In public comments made in recent weeks, the United States special envoy to Sudan, Andrew Natsios has called southern Sudan a potential breadbasket for Africa. He’s also expressed confidence in the ability of the south to control corruption.
Southern Sudan emerged in 2005 from a two-decade war that had pitted the Sudan People’s Liberation Movement/Army (SPLM/A) against the northern government of Sudan in Khartoum. According to human rights groups, the conflict killed more than 2 million people, and left hundreds of thousands displaced.
Natsios said in Washington DC recently that southern Sudan’s leaders were struggling to implement good governance practices, and that there appeared to be substance to allegations that some donor funds that had been allocated to development in the region had been misappropriated.

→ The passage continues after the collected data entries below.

beta-Lactam resistance - Aliarcobacter skirrowii
KEGG pathway ask01501
Organism: Aliarcobacter skirrowii (Prokaryotes > Bacteria > Campylobacterota > Aliarcobacter)
Class: Human Diseases > Drug resistance: antimicrobial

Interactions and regulation (reference wiring, genes placed by orthology):
- beta-Lactam antibiotics inhibits EI285_02235 [mrcA], mrdA, EI285_06595 [ftsI] and the complex of EI285_02870 [acrB]/EI285_09570 [acrB] + EI285_02875 [acrA]/EI285_09565 [acrA] + EI285_02880 [tolC] group (EI285_02880 [tolC], EI285_03250 [tolC], EI285_06205 [tolC], EI285_09575 [oprM]).

Genes:
- EI285_03420: glycoside hydrolase family 3 protein [K01207; EC 3.2.1.52]
- EI285_02875: efflux RND transporter periplasmic adaptor subunit [K03585]
- EI285_09565: efflux RND transporter periplasmic adaptor subunit [K03585]
- EI285_02870: multidrug efflux RND transporter permease subunit [K18138]
- EI285_09570: efflux RND transporter permease subunit [K18138]
- EI285_09575: TolC family protein [K18139]
- EI285_02880: TolC family protein [K12340]
- EI285_03250: TolC family protein [K12340]
- EI285_06205: TolC family protein [K12340]
- EI285_02235: PBP1A family penicillin-binding protein [K05366; EC 2.4.99.28, 3.4.16.4]
- mrdA (EI285_03265): penicillin-binding protein 2 [K05515; EC 3.4.16.4]
- EI285_06595: penicillin-binding protein 2 [K03587; EC 3.4.16.4]
# Vesicle trafficking > endocytic trafficking > ESCRT-mediated sorting > ESCRT-III complex > component VPS2/CHMP2

Organism: Oryza sativa Japonica Group
Source: MapMan bin assignment (MapMan store resource 541)

Genes assigned to this bin (4):
- LOC4351205 (vacuolar protein sorting-associated protein 2 homolog 1)
- LOC4348891 (vacuolar protein sorting-associated protein 2 homolog 3)
- LOC4333538 (vacuolar protein sorting-associated protein 2 homolog 2)
- LOC4342791 (vacuolar protein sorting-associated protein 2 homolog 1)

Identifier: 22.3.1.3.3
Parent terms: is a Vesicle trafficking > endocytic trafficking > ESCRT-mediated sorting > ESCRT-III complex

“Are there people who’ve tried to enrich themselves? There appears to be some evidence of that,” Natsios said, before qualifying his statement by saying that the corruption that had happened in the south was not “wide-scale” and that it could be dealt with rapidly by putting the necessary “systems” and “institutions” in place. He revealed that the leadership of southern Sudan had requested “technical help” from the international community to launch a fight against graft.

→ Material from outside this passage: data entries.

A KEGG organism pathway
Organism: Bordetella hinzii (Prokaryotes > Bacteria > Betaproteobacteria > Bordetella)

Reaction sequence 1:
Step 1: Phosphoenolpyruvate + D-Erythrose 4-phosphate => 2-Dehydro-3-deoxy-D-arabino-heptonate 7-phosphate. Phosphoenolpyruvate + D-Erythrose 4-phosphate + H2O <=> 2-Dehydro-3-deoxy-D-arabino-heptonate 7-phosphate + Orthophosphate (R01826, EC 2.5.1.54). Catalysed by 3-deoxy-7-phosphoheptulonate synthase: aroG_1 (ACR54_02087), aroG_2 (ACR54_02910).
Step 2: 2-Dehydro-3-deoxy-D-arabino-heptonate 7-phosphate => 3-Dehydroquinate. 2-Dehydro-3-deoxy-D-arabino-heptonate 7-phosphate <=> 3-Dehydroquinate + Orthophosphate (R03083, EC 4.2.3.4). Catalysed by 3-dehydroquinate synthase: aroB (ACR54_00082).
Step 3: 3-Dehydroquinate <=> 3-Dehydroshikimate. 3-Dehydroquinate <=> 3-Dehydroshikimate + H2O (R03084, EC 4.2.1.10). Catalysed by 3-dehydroquinate dehydratase II: aroQ_1 (ACR54_00873), aroQ_2 (ACR54_01167), aroQ_3 (ACR54_04117).
Step 4: 3-Dehydroshikimate <=> Shikimate. Shikimate + NADP+ <=> 3-Dehydroshikimate + NADPH + H+ (R02413, EC 1.1.1.25). Catalysed by shikimate dehydrogenase: aroE (ACR54_04123).
Step 5: Shikimate => Shikimate 3-phosphate. ATP + Shikimate <=> ADP + Shikimate 3-phosphate (R02412, EC 2.7.1.71). Catalysed by shikimate kinase: aroK_1 (ACR54_00081).
Step 6: Shikimate 3-phosphate <=> 5-O-(1-Carboxyvinyl)-3-phosphoshikimate. Phosphoenolpyruvate + Shikimate 3-phosphate <=> Orthophosphate + 5-O-(1-Carboxyvinyl)-3-phosphoshikimate (R03460, EC 2.5.1.19). Catalysed by 3-phosphoshikimate 1-carboxyvinyltransferase: aroA (ACR54_03083).
Step 7: 5-O-(1-Carboxyvinyl)-3-phosphoshikimate => Chorismate. 5-O-(1-Carboxyvinyl)-3-phosphoshikimate <=> Chorismate + Orthophosphate (R01714, EC 4.2.3.5). Catalysed by chorismate synthase: aroC (ACR54_01801).

Reaction sequence 2:
Step 1: Chorismate => Anthranilate. Chorismate + Ammonia <=> Anthranilate + Pyruvate + H2O (R00985, EC 4.1.3.27). Catalysed by anthranilate synthase component I: trpE (ACR54_04344); anthranilate synthase component II: trpG (ACR54_04345). Alternatively: Chorismate + L-Glutamine <=> Anthranilate + Pyruvate + L-Glutamate (R00986, EC 4.1.3.27). Catalysed by anthranilate synthase component I: trpE; anthranilate synthase component II: trpG.
Step 2: Anthranilate <=> N-(5-Phospho-D-ribosyl)anthranilate. N-(5-Phospho-D-ribosyl)anthranilate + Diphosphate <=> Anthranilate + 5-Phospho-alpha-D-ribose 1-diphosphate (R01073, EC 2.4.2.18). Catalysed by anthranilate phosphoribosyltransferase: trpD (ACR54_04346).
Step 3: N-(5-Phospho-D-ribosyl)anthranilate <=> 1-(2-Carboxyphenylamino)-1-deoxy-D-ribulose 5-phosphate (R03509, EC 5.3.1.24). Catalysed by phosphoribosylanthranilate isomerase: trpF (ACR54_01812).
Step 4: 1-(2-Carboxyphenylamino)-1-deoxy-D-ribulose 5-phosphate <=> Indoleglycerol phosphate. 1-(2-Carboxyphenylamino)-1-deoxy-D-ribulose 5-phosphate <=> Indoleglycerol phosphate + CO2 + H2O (R03508, EC 4.1.1.48). Catalysed by indole-3-glycerol phosphate synthase: trpC (ACR54_04347).
Step 5: Indoleglycerol phosphate <=> L-Tryptophan. L-Serine + Indoleglycerol phosphate <=> L-Tryptophan + D-Glyceraldehyde 3-phosphate + H2O (R02722, EC 4.2.1.20). Catalysed by tryptophan synthase alpha chain: trpA (ACR54_03315); tryptophan synthase beta chain: trpB (ACR54_03316).

Reaction sequence 3:
Step 1: Chorismate <=> Prephenate (R01715, EC 5.4.99.5). Catalysed by chorismate mutase / prephenate dehydratase: pheA (ACR54_03086).
Step 2: Prephenate => Phenylpyruvate. Prephenate <=> Phenylpyruvate + H2O + CO2 (R01373, EC 4.2.1.51). Catalysed by chorismate mutase / prephenate dehydratase: pheA.
Step 3: Phenylpyruvate <=> L-Phenylalanine. L-Phenylalanine + 2-Oxoglutarate <=> Phenylpyruvate + L-Glutamate (R00694, EC 2.6.1.1, 2.6.1.57, 2.6.1.9). Catalysed by aspartate aminotransferase: ACR54_00410; histidinol-phosphate aminotransferase: hisC2_1 (ACR54_03085), hisC (ACR54_03437), hisC2_2 (ACR54_04493); aromatic-amino-acid transaminase: tyrB (ACR54_01937).

Reaction sequence 4:
Step 1: Chorismate <=> Prephenate. Reaction R01715 (pheA), as in step 1 of reaction sequence 3.
Step 2: Prephenate <=> 3-(4-Hydroxyphenyl)pyruvate. Prephenate + NAD+ <=> 3-(4-Hydroxyphenyl)pyruvate + CO2 + NADH + H+ (R01728, EC 1.3.1.12). Catalysed by prephenate dehydrogenase: ACR54_03084.
Step 3: 3-(4-Hydroxyphenyl)pyruvate <=> L-Tyrosine. L-Tyrosine + 2-Oxoglutarate <=> 3-(4-Hydroxyphenyl)pyruvate + L-Glutamate (R00734, EC 2.6.1.1, 2.6.1.57, 2.6.1.9). Catalysed by aspartate aminotransferase: ACR54_00410; histidinol-phosphate aminotransferase: hisC2_1, hisC, hisC2_2; aromatic-amino-acid transaminase: tyrB.

Further reactions:
Prephenate => L-Arogenate. Oxaloacetate + L-Arogenate <=> L-Aspartate + Prephenate (R01731, EC 2.6.1.57). Catalysed by aromatic-amino-acid transaminase: tyrB.
L-Arogenate => L-Phenylalanine. L-Arogenate <=> L-Phenylalanine + H2O + CO2 (R00691, EC 4.2.1.51). Catalysed by chorismate mutase / prephenate dehydratase: pheA.
Shikimate <=> 3-Dehydroshikimate. Shikimate + PQQ <=> 3-Dehydroshikimate + PQQH2 (R02415, EC 1.1.5.8). Catalysed by quinate dehydrogenase (quinone): quiA_1 (ACR54_01234).
Indoleglycerol phosphate <=> Indole. Indoleglycerol phosphate <=> Indole + D-Glyceraldehyde 3-phosphate (R02340, EC 4.2.1.20). Catalysed by tryptophan synthase alpha chain: trpA; tryptophan synthase beta chain: trpB.
Indole => L-Tryptophan. L-Serine + Indole <=> L-Tryptophan + H2O (R00674, EC 4.2.1.20). Catalysed by tryptophan synthase alpha chain: trpA; tryptophan synthase beta chain: trpB.
Quinate <=> 3-Dehydroquinate. Quinate + PQQ <=> PQQH2 + 3-Dehydroquinate (R01873, EC 1.1.5.8). Catalysed by quinate dehydrogenase (quinone): quiA_1.

Compounds on the map:
Phosphoenolpyruvate; L-Tryptophan; L-Phenylalanine; L-Tyrosine; Anthranilate; 5-Phospho-alpha-D-ribose 1-diphosphate; Phenylpyruvate; 3,4-Dihydroxybenzoate; Chorismate; Prephenate; D-Erythrose 4-phosphate; Quinate; D-Fructose 1,6-bisphosphate; L-Aspartate 4-semialdehyde; Indole; Shikimate; 3-Hydroxybenzoate; L-Arogenate; 3-Dehydroquinate; D-Fructose 1-phosphate; 3-(4-Hydroxyphenyl)pyruvate; 5-O-(1-Carboxyvinyl)-3-phosphoshikimate; 1-(2-Carboxyphenylamino)-1-deoxy-D-ribulose 5-phosphate; 3-Dehydroshikimate; Shikimate 3-phosphate; Indoleglycerol phosphate; N-(5-Phospho-D-ribosyl)anthranilate; 2-Dehydro-3-deoxy-D-arabino-heptonate 7-phosphate; 6-Deoxy-5-ketofructose 1-phosphate; 2-Amino-3,7-dideoxy-D-threo-hept-6-ulosonic acid; L-Homophenylalanine; 2-Oxo-4-phenylbutyric acid; 2-Benzylmalic acid; 3-Benzylmalic acid; (4R,5R)-4,5-Dihydroxycyclohexa-1(6),2-diene-1-carboxylate

Name of this pathway: Phenylalanine, tyrosine and tryptophan biosynthesis - Bordetella hinzii
KEGG pathway bhz00400
Class: Metabolism > Amino acid metabolism

Modules complete in this genome:
Shikimate pathway, phosphoenolpyruvate + erythrose-4P => chorismate (M00022)
Tryptophan biosynthesis, chorismate => tryptophan (M00023)
Phenylalanine biosynthesis, chorismate => phenylpyruvate => phenylalanine (M00024)
Tyrosine biosynthesis, chorismate => HPP => tyrosine (M00025)

Related pathways:
Glycolysis / Gluconeogenesis; Pentose phosphate pathway; Ubiquinone and other terpenoid-quinone biosynthesis; Tyrosine metabolism; Phenylalanine metabolism; Benzoate degradation; Tryptophan metabolism; Carbon fixation by Calvin cycle; Folate biosynthesis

“Corruption is a problem in many developing countries where a lot of money is moving through the system, and the systems aren’t there to control abuse,” Natsios added. “I know many of the southern leaders; I’ve known them for many years. I believe that they care about their people. You know, some countries I go to - there’s a kleptocracy; the elites are rapacious, corrupt and predatory. That is not true in southern Sudan.”
The envoy lauded Sudan’s Vice-President and SPLM/A leader, Salva Kiir, as a “man of integrity”. It was ironic, Natsios said, that President Omar al-Bashir’s government in the north was using the allegations and “rumors” of graft in the south to regularly attack the SPLM administration – yet the Khartoum administration was itself ranked by international anti-graft groups as one of the most corrupt in the world.
Natsios remained optimistic that southern Sudan would in the future emerge as an area of great economic importance to Africa.
“The biggest thing that’s changed for the south is that all the food prices are dropping in the cities because there’s no war. And the merchants are pouring in from Nairobi and Uganda. There were only a hundred businesses in Yei (one of the most important towns in southern Sudan) when I visited there five years ago. Four years later, there are 1 800 small businesses. People in the south are very entrepreneurial.”
While the envoy attached great importance to the development of health and education in southern Sudan, he emphasized that the greatest priority for the region should be the building of roads.
“We’re finding out that the roads system is most important, because that is what’s causing the economy to begin to boom now,” Natsios enthused. “It’s one of the richest agricultural areas in Africa! Southern Sudan could feed all of Africa. Its extremely rich soils; there are 10 or 20 million … head of cattle in the south.”
With most people in southern Sudan being farmers or herders, agriculture is of primary importance to the area. Natsios was convinced that, with the introduction of modern agricultural technology, southern Sudan would one day be transformed from a place of perennial famine, to a continental breadbasket.